EXERCISE. Once you reach the line containing "- IL17REL (interleukin 17 receptor E like)" in the data below, restate each line word for word up to and including the one containing "- BABAM1 (BRISC and BRCA1 A complex member 1)".
──────────────────────────────
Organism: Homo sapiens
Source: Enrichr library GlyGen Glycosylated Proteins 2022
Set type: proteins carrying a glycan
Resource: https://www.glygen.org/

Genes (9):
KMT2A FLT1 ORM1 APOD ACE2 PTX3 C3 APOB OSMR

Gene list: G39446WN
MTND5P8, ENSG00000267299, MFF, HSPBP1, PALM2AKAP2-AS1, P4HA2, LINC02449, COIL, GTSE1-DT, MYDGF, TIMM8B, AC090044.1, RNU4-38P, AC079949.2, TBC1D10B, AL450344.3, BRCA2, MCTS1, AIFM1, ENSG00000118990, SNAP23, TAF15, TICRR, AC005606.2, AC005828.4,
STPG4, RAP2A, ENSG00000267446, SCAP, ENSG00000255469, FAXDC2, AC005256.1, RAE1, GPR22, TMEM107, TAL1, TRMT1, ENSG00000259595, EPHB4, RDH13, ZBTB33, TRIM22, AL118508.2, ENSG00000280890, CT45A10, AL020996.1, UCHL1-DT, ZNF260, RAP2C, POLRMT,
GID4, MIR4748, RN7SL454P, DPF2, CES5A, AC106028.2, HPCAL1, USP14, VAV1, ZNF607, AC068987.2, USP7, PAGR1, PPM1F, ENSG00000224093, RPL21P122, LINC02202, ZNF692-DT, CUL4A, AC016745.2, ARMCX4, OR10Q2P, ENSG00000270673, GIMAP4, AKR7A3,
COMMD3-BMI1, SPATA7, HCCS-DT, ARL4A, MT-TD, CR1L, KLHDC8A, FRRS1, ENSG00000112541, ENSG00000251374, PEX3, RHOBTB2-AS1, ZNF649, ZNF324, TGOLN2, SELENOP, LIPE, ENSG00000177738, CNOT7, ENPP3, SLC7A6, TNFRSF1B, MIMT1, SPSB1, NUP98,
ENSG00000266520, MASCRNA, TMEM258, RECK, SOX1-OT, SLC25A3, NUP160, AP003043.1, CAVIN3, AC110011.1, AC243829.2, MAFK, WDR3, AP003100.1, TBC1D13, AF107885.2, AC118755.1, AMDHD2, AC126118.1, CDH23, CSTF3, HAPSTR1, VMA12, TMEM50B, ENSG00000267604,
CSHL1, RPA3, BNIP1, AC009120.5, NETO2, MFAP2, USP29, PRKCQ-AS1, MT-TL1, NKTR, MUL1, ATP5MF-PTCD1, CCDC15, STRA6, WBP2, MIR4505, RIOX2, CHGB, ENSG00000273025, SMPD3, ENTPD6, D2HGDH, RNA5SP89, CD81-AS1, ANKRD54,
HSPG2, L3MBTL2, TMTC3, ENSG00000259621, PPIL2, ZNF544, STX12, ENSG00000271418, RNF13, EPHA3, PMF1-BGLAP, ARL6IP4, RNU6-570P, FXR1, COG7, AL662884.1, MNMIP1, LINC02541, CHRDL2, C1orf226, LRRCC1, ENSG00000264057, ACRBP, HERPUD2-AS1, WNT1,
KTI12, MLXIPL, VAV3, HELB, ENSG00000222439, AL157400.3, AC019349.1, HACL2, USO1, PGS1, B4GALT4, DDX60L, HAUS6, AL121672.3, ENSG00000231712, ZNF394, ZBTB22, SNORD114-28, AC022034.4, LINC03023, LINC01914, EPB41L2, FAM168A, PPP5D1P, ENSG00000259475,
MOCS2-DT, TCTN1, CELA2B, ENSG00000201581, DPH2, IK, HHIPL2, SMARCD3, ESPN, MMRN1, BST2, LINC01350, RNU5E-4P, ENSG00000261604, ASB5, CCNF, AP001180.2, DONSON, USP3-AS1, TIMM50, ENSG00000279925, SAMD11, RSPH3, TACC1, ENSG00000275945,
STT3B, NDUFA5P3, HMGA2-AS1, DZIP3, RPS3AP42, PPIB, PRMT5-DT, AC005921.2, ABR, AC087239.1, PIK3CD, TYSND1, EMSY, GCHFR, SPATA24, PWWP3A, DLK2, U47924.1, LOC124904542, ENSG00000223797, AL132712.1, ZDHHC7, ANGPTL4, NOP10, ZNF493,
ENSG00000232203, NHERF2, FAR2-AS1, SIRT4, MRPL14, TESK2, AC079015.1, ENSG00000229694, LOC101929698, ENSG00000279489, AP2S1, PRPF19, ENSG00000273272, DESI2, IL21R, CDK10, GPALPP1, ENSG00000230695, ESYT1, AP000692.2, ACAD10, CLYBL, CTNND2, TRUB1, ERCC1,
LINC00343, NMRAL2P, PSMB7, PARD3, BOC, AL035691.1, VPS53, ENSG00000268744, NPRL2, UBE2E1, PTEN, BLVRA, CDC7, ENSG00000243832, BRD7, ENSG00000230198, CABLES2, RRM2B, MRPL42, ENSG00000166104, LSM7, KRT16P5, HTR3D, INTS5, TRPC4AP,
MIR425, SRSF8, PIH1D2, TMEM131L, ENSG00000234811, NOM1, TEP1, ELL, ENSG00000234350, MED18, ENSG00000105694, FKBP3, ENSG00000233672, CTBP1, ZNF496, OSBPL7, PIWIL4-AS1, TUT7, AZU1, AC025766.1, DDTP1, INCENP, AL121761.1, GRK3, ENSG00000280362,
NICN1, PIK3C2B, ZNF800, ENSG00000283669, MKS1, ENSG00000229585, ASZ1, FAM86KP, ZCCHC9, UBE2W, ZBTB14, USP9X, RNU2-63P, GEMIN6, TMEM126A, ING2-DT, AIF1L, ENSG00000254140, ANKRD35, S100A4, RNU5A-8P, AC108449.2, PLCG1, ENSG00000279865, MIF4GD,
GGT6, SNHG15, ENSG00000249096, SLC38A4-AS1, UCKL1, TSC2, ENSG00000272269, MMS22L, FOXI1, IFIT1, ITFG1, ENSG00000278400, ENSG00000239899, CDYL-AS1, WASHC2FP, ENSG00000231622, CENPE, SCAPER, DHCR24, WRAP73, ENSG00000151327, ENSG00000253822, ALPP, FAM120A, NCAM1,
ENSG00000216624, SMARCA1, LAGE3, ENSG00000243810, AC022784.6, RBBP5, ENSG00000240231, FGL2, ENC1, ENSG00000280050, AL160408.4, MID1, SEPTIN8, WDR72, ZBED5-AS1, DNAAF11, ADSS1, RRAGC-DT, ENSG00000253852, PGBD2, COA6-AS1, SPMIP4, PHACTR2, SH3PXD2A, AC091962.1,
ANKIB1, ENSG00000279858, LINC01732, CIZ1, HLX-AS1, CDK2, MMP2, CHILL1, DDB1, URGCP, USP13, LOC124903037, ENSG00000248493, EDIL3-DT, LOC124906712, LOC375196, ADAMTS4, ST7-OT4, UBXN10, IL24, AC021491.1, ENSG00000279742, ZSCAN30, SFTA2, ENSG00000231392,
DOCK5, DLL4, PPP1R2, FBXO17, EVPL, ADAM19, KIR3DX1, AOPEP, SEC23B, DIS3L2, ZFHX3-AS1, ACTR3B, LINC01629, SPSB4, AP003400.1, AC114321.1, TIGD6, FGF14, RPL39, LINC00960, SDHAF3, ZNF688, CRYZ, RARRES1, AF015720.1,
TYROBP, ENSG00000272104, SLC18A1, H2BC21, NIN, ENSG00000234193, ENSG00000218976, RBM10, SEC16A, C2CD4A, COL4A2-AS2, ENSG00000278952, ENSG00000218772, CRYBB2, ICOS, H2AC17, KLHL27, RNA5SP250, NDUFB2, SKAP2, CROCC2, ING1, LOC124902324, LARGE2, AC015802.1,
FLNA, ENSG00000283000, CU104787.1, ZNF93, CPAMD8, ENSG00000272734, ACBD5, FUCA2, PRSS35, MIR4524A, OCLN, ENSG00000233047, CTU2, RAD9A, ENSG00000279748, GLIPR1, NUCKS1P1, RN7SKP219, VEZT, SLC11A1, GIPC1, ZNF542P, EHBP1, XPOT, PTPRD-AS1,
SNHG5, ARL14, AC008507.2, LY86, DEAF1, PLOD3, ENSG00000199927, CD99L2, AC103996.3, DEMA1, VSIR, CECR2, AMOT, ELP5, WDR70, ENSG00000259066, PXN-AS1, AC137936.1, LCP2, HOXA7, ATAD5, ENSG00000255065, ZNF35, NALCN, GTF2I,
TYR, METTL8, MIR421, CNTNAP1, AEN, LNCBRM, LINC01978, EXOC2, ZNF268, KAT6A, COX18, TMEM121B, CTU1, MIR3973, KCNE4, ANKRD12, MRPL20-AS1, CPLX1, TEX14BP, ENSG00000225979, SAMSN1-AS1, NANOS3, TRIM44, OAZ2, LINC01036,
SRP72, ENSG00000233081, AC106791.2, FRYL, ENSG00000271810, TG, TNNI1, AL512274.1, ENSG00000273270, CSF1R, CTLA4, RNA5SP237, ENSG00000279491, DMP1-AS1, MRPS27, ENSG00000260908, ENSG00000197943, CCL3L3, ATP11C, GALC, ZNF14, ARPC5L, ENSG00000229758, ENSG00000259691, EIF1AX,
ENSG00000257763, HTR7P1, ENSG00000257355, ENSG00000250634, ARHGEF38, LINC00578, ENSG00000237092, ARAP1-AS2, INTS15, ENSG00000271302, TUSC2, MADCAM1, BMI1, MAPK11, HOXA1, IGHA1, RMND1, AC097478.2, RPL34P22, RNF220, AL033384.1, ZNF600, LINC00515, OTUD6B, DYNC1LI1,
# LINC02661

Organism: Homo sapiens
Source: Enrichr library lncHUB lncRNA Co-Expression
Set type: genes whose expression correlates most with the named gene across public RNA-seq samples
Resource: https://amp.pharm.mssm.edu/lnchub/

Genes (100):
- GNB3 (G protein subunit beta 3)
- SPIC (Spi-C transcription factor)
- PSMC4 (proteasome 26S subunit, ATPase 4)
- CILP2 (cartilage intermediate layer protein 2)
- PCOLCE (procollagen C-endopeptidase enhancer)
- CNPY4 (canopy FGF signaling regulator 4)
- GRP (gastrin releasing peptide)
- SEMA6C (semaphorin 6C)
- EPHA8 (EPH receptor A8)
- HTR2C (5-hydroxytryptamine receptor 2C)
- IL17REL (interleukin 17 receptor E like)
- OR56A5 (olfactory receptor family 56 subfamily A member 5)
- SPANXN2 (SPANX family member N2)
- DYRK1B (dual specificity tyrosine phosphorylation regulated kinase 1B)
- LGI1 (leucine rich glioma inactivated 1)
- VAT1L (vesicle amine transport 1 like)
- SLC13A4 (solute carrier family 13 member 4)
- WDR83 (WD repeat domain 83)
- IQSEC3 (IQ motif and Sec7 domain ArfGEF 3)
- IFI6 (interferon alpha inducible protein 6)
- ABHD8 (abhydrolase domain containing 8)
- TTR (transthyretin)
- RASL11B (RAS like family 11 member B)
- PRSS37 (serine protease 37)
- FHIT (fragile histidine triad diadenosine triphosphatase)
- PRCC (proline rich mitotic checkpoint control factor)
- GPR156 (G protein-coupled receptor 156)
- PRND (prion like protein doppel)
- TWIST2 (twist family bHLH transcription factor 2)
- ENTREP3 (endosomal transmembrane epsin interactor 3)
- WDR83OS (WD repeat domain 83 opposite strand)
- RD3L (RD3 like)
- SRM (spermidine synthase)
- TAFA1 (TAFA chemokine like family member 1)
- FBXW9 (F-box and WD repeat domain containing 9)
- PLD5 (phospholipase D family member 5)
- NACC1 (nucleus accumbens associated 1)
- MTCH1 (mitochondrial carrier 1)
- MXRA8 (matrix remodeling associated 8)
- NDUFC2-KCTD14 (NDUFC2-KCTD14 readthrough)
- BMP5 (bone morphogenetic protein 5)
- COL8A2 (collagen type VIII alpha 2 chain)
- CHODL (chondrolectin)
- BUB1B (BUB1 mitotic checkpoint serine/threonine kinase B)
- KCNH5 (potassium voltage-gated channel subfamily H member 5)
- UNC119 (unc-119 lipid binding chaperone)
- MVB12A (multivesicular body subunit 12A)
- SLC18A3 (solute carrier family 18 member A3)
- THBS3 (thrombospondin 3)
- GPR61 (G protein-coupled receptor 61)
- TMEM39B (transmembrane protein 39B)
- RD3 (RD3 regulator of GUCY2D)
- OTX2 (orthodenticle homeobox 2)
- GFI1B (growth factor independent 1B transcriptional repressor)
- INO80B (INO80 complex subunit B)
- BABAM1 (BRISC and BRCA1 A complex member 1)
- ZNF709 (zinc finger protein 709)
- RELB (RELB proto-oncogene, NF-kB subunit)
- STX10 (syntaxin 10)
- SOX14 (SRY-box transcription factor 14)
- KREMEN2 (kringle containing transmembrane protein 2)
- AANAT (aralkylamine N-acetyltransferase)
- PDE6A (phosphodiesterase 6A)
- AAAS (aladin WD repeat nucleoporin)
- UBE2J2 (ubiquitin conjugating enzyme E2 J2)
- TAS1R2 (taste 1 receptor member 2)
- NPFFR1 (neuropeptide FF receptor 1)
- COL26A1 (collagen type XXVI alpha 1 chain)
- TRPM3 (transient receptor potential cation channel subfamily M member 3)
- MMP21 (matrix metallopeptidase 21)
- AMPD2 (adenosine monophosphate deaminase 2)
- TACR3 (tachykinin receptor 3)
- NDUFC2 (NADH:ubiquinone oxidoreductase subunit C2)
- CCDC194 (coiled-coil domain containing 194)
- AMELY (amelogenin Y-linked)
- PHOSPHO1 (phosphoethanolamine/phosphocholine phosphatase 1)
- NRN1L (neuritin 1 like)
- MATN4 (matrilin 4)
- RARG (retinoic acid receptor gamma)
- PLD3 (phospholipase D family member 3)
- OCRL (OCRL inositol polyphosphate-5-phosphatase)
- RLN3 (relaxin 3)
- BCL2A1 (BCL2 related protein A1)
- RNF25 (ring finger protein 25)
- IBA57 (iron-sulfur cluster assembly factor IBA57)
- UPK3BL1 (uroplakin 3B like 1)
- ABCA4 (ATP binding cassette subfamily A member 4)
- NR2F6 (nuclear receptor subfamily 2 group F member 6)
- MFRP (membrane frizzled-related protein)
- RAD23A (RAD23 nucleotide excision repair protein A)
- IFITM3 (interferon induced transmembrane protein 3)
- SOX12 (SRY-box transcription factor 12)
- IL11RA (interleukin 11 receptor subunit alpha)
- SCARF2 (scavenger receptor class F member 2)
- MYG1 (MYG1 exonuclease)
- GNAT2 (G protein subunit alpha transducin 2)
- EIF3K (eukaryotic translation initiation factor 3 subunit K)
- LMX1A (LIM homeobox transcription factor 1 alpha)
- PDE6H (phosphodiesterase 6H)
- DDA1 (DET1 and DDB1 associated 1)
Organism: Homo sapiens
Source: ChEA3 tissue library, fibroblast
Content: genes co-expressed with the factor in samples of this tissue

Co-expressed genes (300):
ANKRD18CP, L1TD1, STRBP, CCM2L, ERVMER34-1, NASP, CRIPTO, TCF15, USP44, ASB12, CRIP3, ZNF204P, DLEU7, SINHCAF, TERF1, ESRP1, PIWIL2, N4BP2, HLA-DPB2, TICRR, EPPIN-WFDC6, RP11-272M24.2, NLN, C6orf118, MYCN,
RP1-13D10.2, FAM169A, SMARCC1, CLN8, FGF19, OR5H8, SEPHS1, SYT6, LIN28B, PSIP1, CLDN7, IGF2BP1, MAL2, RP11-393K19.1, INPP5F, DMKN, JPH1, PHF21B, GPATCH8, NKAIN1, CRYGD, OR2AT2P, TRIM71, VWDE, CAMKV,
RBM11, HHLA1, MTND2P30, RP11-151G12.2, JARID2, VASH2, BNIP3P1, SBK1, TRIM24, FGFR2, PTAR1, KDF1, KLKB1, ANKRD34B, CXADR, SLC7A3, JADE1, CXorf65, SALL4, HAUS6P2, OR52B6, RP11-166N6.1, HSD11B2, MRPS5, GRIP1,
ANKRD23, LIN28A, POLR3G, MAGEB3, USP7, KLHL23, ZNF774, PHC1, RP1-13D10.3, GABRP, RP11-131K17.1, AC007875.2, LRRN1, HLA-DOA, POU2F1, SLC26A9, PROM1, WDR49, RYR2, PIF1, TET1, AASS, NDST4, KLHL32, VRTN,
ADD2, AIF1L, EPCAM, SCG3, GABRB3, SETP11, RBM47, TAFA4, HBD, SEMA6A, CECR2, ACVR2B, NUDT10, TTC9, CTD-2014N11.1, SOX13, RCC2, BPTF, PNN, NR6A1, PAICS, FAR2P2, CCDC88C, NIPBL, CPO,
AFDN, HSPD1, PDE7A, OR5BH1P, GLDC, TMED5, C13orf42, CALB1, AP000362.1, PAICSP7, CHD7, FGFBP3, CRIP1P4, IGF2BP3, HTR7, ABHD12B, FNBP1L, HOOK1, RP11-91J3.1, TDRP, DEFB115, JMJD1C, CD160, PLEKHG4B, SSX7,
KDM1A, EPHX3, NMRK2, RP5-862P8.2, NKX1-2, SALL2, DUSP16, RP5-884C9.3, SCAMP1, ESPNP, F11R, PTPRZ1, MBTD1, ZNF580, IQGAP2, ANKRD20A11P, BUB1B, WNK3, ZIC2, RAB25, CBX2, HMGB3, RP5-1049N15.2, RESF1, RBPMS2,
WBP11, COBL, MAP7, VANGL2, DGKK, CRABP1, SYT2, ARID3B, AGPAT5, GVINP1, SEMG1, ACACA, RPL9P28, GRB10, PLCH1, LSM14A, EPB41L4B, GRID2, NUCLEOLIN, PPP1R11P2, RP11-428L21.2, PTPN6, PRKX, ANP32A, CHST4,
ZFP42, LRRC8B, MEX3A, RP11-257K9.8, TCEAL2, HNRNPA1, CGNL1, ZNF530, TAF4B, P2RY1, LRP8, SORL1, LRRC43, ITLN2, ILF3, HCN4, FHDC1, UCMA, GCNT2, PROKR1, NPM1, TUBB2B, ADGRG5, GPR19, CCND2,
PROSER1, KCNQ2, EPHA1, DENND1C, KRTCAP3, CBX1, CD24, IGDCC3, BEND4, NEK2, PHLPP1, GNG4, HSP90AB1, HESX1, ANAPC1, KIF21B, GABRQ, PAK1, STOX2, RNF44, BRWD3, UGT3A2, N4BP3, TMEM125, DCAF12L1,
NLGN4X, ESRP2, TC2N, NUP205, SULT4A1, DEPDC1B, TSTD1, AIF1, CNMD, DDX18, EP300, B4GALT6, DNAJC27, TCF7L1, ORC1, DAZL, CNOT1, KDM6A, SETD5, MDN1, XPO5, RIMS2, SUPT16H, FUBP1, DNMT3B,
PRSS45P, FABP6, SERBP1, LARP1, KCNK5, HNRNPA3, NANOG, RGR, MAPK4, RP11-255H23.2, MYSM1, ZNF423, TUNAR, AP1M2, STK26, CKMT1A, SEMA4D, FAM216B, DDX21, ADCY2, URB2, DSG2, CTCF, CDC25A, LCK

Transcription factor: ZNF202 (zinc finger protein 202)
──────────────────────────────
ANSWER TO THIS PROBLEM.
- IL17REL (interleukin 17 receptor E like)
- OR56A5 (olfactory receptor family 56 subfamily A member 5)
- SPANXN2 (SPANX family member N2)
- DYRK1B (dual specificity tyrosine phosphorylation regulated kinase 1B)
- LGI1 (leucine rich glioma inactivated 1)
- VAT1L (vesicle amine transport 1 like)
- SLC13A4 (solute carrier family 13 member 4)
- WDR83 (WD repeat domain 83)
- IQSEC3 (IQ motif and Sec7 domain ArfGEF 3)
- IFI6 (interferon alpha inducible protein 6)
- ABHD8 (abhydrolase domain containing 8)
- TTR (transthyretin)
- RASL11B (RAS like family 11 member B)
- PRSS37 (serine protease 37)
- FHIT (fragile histidine triad diadenosine triphosphatase)
- PRCC (proline rich mitotic checkpoint control factor)
- GPR156 (G protein-coupled receptor 156)
- PRND (prion like protein doppel)
- TWIST2 (twist family bHLH transcription factor 2)
- ENTREP3 (endosomal transmembrane epsin interactor 3)
- WDR83OS (WD repeat domain 83 opposite strand)
- RD3L (RD3 like)
- SRM (spermidine synthase)
- TAFA1 (TAFA chemokine like family member 1)
- FBXW9 (F-box and WD repeat domain containing 9)
- PLD5 (phospholipase D family member 5)
- NACC1 (nucleus accumbens associated 1)
- MTCH1 (mitochondrial carrier 1)
- MXRA8 (matrix remodeling associated 8)
- NDUFC2-KCTD14 (NDUFC2-KCTD14 readthrough)
- BMP5 (bone morphogenetic protein 5)
- COL8A2 (collagen type VIII alpha 2 chain)
- CHODL (chondrolectin)
- BUB1B (BUB1 mitotic checkpoint serine/threonine kinase B)
- KCNH5 (potassium voltage-gated channel subfamily H member 5)
- UNC119 (unc-119 lipid binding chaperone)
- MVB12A (multivesicular body subunit 12A)
- SLC18A3 (solute carrier family 18 member A3)
- THBS3 (thrombospondin 3)
- GPR61 (G protein-coupled receptor 61)
- TMEM39B (transmembrane protein 39B)
- RD3 (RD3 regulator of GUCY2D)
- OTX2 (orthodenticle homeobox 2)
- GFI1B (growth factor independent 1B transcriptional repressor)
- INO80B (INO80 complex subunit B)
- BABAM1 (BRISC and BRCA1 A complex member 1)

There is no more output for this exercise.